Life right now feels like we're approaching the end of a Monopoly game and we're not winning.
I'll concede that point, I spend most of my time on Indies these days. Maybe it'd be more accurate to say that mainstream gaming has devolved into mass produced slurry in a lot of places. Not all, but it's enough to feel kind of gross.
BG3 would beg to differ, though that's quite an exception.
And honestly... A lot of games are great if you just wait to play them. I played Cyberpunk 2077 way after release, with mods to fix bugs, make combat more punchy and some other utilities, and it was an absolute blast. Stellar writing, the immersion... nothing like what I read about release, nothing like I've played before.
That's my most dramatic example, but it's happened to me in other AAAs too.
I feel like we've arrived at a low point of personal computing, whereas the arrival of the Amiga marked the high point. "Here, have some affordable hardware and software, we leave you alone to run wild." And people did, resulting in amazing outbursts of creativity. Of the people, for the people. In fact, I'd liken it to the discovery of fire or writing.
Nowadays, computers are a lot more powerful, but they are not equally more empowering. Unless you think making or watching trite, interchangeable corporate puppet influencer videos is worthwile. Software is bloated, repulsive, intrusive, and you have to fight ads, upselling attempts and recurring fees on a daily basis. It appears to be a losing battle...

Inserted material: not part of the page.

Genes (511): ABCA1 ABCC9 ACOT11 ACOT7 ACSF2 ACVR2A ADAM33 ADAMTS6 ADGRE5 ADH1A ADHFE1 ADIRF ADORA2A AEBP1 AGRN AKR1B10 ALCAM ALDH5A1 AMT ANKRD34A ANKRD44 ANLN AP1S2 APBA1 APOBEC3B ARMC12 ARRDC4 ARSJ ASPDH ASPM ASPN ATF4 AURKA AUTS2 AVIL AXIN2 BAIAP2L2 BAMBI BARX1 BCL2 BCL2L11 BEX1 BEX2 BIRC5 BMP1 BMPR1B BUB1 BUB1B C11orf52 C1QTNF2 C1S CA11 CA12 CACNA1A CACNA2D1 CCBE1 CCDC150 CCDC159 CCDC180 CCDC184 CCDC80 CCDC81 CCDC9B CCL28 CCNA2 CCNB1 CCNB2 CCNF CD101 CDC20 CDC25C CDC45 CDCA2 CDCA3 CDCA5 CDCA8 CDK1 CDK2 CDKN3 CDO1 CDT1 CENPE CENPF CENPH CENPI CENPK CENPM CENPO CENPW CEP55 CERCAM CERS1 CERS4 CFAP44 CHAF1A CHN1 CHRDL1 CIP2A CKAP2 CKAP2L CKS2 CLDN18 CLK1 CLMB CNTNAP1 COL18A1 COL1A2 COL21A1 COL3A1 COL5A1 COL5A2 COL6A1 COL6A2 COL6A3 COL6A6 COL7A1 CRYAB CST3 CSTA CSTB CTSS CYP1B1 CYSTM1 DAAM2 DAB2IP DBF4 DBF4B DDX39A DEPDC1 DEPDC1B DGAT2 DGCR6 DHFR DHRS12 DHRS13 DIAPH3 DIRAS1 DISP2 DLGAP5 DMC1 DMGDH DNA2 DNAH3 DNAJC9 DNM1 DPYD DPYSL3 DRC11 DTYMK DUOX1 DUSP10 DYRK3 E2F1 E2F8 EBP EEPD1 EFEMP1 EFHC1 EFHD2 EMILIN2 ENO4 EPOR ERCC6L ESPL1 ETS1 ETV1 EVA1C EVL EXO1 FABP4 FAM117A FAM131C FAM13C FAM20A FANCD2 FANCE FANCI FAXC FBXL13 FGF5 FHDC1 FKBP10 FKBP7 FMO4 FOSL1 FOXC2 FOXM1 FUCA1 FYB1 FZD1 GALE GAS2L3 GATA6 GFRA2 GINS2 GINS3 GLRB GLT8D2 GNPDA1 GPC4 GPC6 GRAMD1B GTSE1 GXYLT2 H2AX H2AZ1 HACD1 HAPLN3 HELLS HGF HJURP HK1 HMCN1 HMGA2 HMGB2 HMGB3 HMMR HMOX1 HOXB2 HOXB3 HSD17B14 HSF4 HSPB2 HSPB8 IGDCC4 IL17RD IL1B INCENP ITGA10 ITGA3 ITM2C JMY JPT1 KCNJ8 KCNK2 KCNMA1 KCTD20 KIF11 KIF17 KIF20A KIF20B KIF22 KIF23 KIF24 KIF2C KIF4A KLHL13 KNL1 KNSTRN KPNA2 LACTB LAMA1 LARGE1 LDLRAD2 LIG1 LIPE LMNB1 LMNB2 LOC105377015 LOC124901225 LRRC8E LY6K MAB21L1 MAD2L1 MAFF MAGEE1 MAMSTR MAN1A1 MAN1C1 MAP2K3 MAP3K5 MAP6 MAPK8IP2 MAPKAPK3 MCM10 MCM2 MCM5 MEGF10 MEGF6 MELK METRN MGP MIS18BP1 MKI67 MMP15 MMP17 MND1 MRC2 MSRA MT1X MTFR2 MTHFD1 MYBL1 MYBL2 MYRF NABP1 NAV2 NCAPD2 NCAPG NCAPG2 NCAPH NCEH1 NCOA3 NDC80 NEB NEDD9 NEK10 NEK2 NEMP1 NFASC NHERF1 NID1 NINJ2 NNMT NPTXR NRROS NRXN2 NSD2 NT5M NUAK2 NUDT14 NUF2 NUSAP1 OIP5 ORC6 OXCT1 P2RX4 P3H1 P4HA2 PAFAH1B3 PAPPA2 PASK PBK PBX1 PCLAF PCOLCE2 PDCD1LG2 PDE2A PDE3A PDE4C PDE4D PFKFB4 PGAP4 PHETA2 PIMREG PIP4K2C PIWIL4 PKMYT1 PLAAT3 PLCG2 PLEKHB2 PLEKHO1 PLK1 PLPPR4 PLTP PLXNB3 PNMA8A POC1A POLQ PPARG PPFIA4 PPIC PPIL6 PPP1R26 PPP1R9A PPP2R2B PRC1 PRR11 PRR19 PSRC1 PTCHD4 PTGFR PTGIR PTGIS PTMA PTPN13 PTTG1 PXYLP1 PYDC5 RAB11FIP1 RACGAP1 RAD51AP1 RAD54L RAI2 RANGAP1 RAPGEF4 RASGEF1A RASL11A RASSF2 RBL1 RCN3 RELT RFC3 RFTN2 RGPD1 RHBDF2 RHOBTB3 RIN3 RNASEH2A RPS6KL1 RRAGD RRM1 RUMY3 SACK1D SACK1G SANBR SAP30 SAXO2 SCUBE3 SDK1 SEL1L3 SEMA3E SERPINE2 SERPINF1 SERPING1 SGCD SGMS2 SGO2 SH2D5 SH3PXD2A SHCBP1 SHROOM3 SIAE SLC16A13 SLC25A10 SLC25A27 SLC28A3 SLC29A1 SLC43A3 SLC44A1 SLC46A3 SLC4A8 SLC68A1 SMC2 SNED1 SORT1 SPAG5 SPARC SPC24 SPHK1 SPOCD1 SPRY1 SPRY2 SPRY4 ST3GAL6 ST6GALNAC3 STAP2 STARD8 STBD1 STK26 STMN1 SULT1C2 SUSD5 SV2A SYPL2 SYT14 TACC3 TCF7 TDRD6 TDRP TENM4 TENT5A THRB THY1 TICRR TIMELESS TIMP1 TK1 TNFRSF19 TOMM34 TOP2A TPX2 TRAIP TRIP13 TRPC4 TRPV1 TTC39A TTK TTYH2 TUBA4A TUBB4B TUBG1 TUFT1 TXNIP TYMS UAP1L1 UBAP1L UBE2C UBE2S UPP1 USP51 UTP25 VASH1 VCAN VMO1 VRK1 WDHD1 WDR62 WDR76 WNK4 WNT2B YJEFN3 ZDHHC12 ZEB1 ZFYVE28 ZMAT3 ZNF367 ZNF572 ZNF695 ZWINT ZYG11A
Column: 13287_2026_5149_MOESM3_ESM.xlsx-SFM_FCM_P15-Supplementary_table_S3-09_DEGs_between_SFM_and_FCM_FC_2_or_-2_FDR_0_05_passage_15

How I feel like is that at some point they reached what was at the time peak-practicality and since there was nothing more to imporove on, they started focusing on other things which seems to be trendiness. Then we started seeing indestructable materials like plastic being replaced with fragile glass and slippery aluminium, buttons and the headphone jack being removed from a more sleak look etc. It's like you have a perfect wrench but you want to make it look nicer so you replace tool steel with brass and now you've got a worse tool that looks cool.
You literally are walking around with a supercomputer in your pocket, with the entirety of human knowledge at your fingertips in a moment's notice.

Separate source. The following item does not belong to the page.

Gene lists read by software from the paper's tables and supplementary files (Rummagene). Names were converted to human gene symbols, whatever the organism studied; row order is not kept.

Genes (12): ADCY8 AK5 APH1A ASB1 ERC2 FAT1 FBXL13 HTR6 PER2 RGS16 RNF10 TNRC6B
Column: ncomms10889.nxml--Nearest_Gene
Caption: stronger effects. In total, 12 genome-wide significant loci were identified (Figs 1 and 2; **Table 1**)  Genome-wide significant loci associated with chronotype in subjects of European ancestry in the UK BiobankLINC01128HTR6AK5APH1ARGS16ASB1ERC2FAT1FBXL13ADCY8RNF10TNRC6BPER2

Paper: PMC4786869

Stop expecting that you need to buy every shit new product, and literally just stop. Tech is fine, it's the people who constantly get roped into 'fashion tech' that are the problem. Buying a new phone because if you don't you won't look cool, etc.
I got an Android phone from 2018, and it still works as good as ever. I still play modern games on a desktop PC, and uBlock Origin/Firefox means I never see a single ad. I don't use applications with ads. You shouldn't either. Start focusing on swapping yourself over to F/OSS stuff, and this world you're so frustrated over -- it goes away. Just stop consuming everything.
That's grossly overselling the Internet. Unless what you want to know is either in vogue, or makes someone money, there's a solid chance you won't be able to find any good information on it. God forbid you should want to learn about something which shares a name with a completely different, but much more popular, thing.
And speaking as someone who very specifically does NOT want the newest things, they try very damn hard to force it by constantly updating standards so older tech is no longer compatible/usable (2018 is not at all old in my books).
Wikipedia would be a good example against you argument. I can find out details of the reign of Caesar Augustus as well as how many valence electrons are on a carbon atom. Neither of those is in vogue nor particular money makers and I know exactly where to find the info just by searching Wikipediea. Additionally, all the sources are linked so I can go down a rabbit hole on any deeper version of the topic if I want.
I think we have more than enough apps/applets and hardware can keep going (especially VR/MR) and what I want now is integration, I want my google account to talk to my insurance company so I don't have to process things manually. I want my banks to talk to each other to pay bills. I want all of my groceries tracked and my bank account create a budget for me.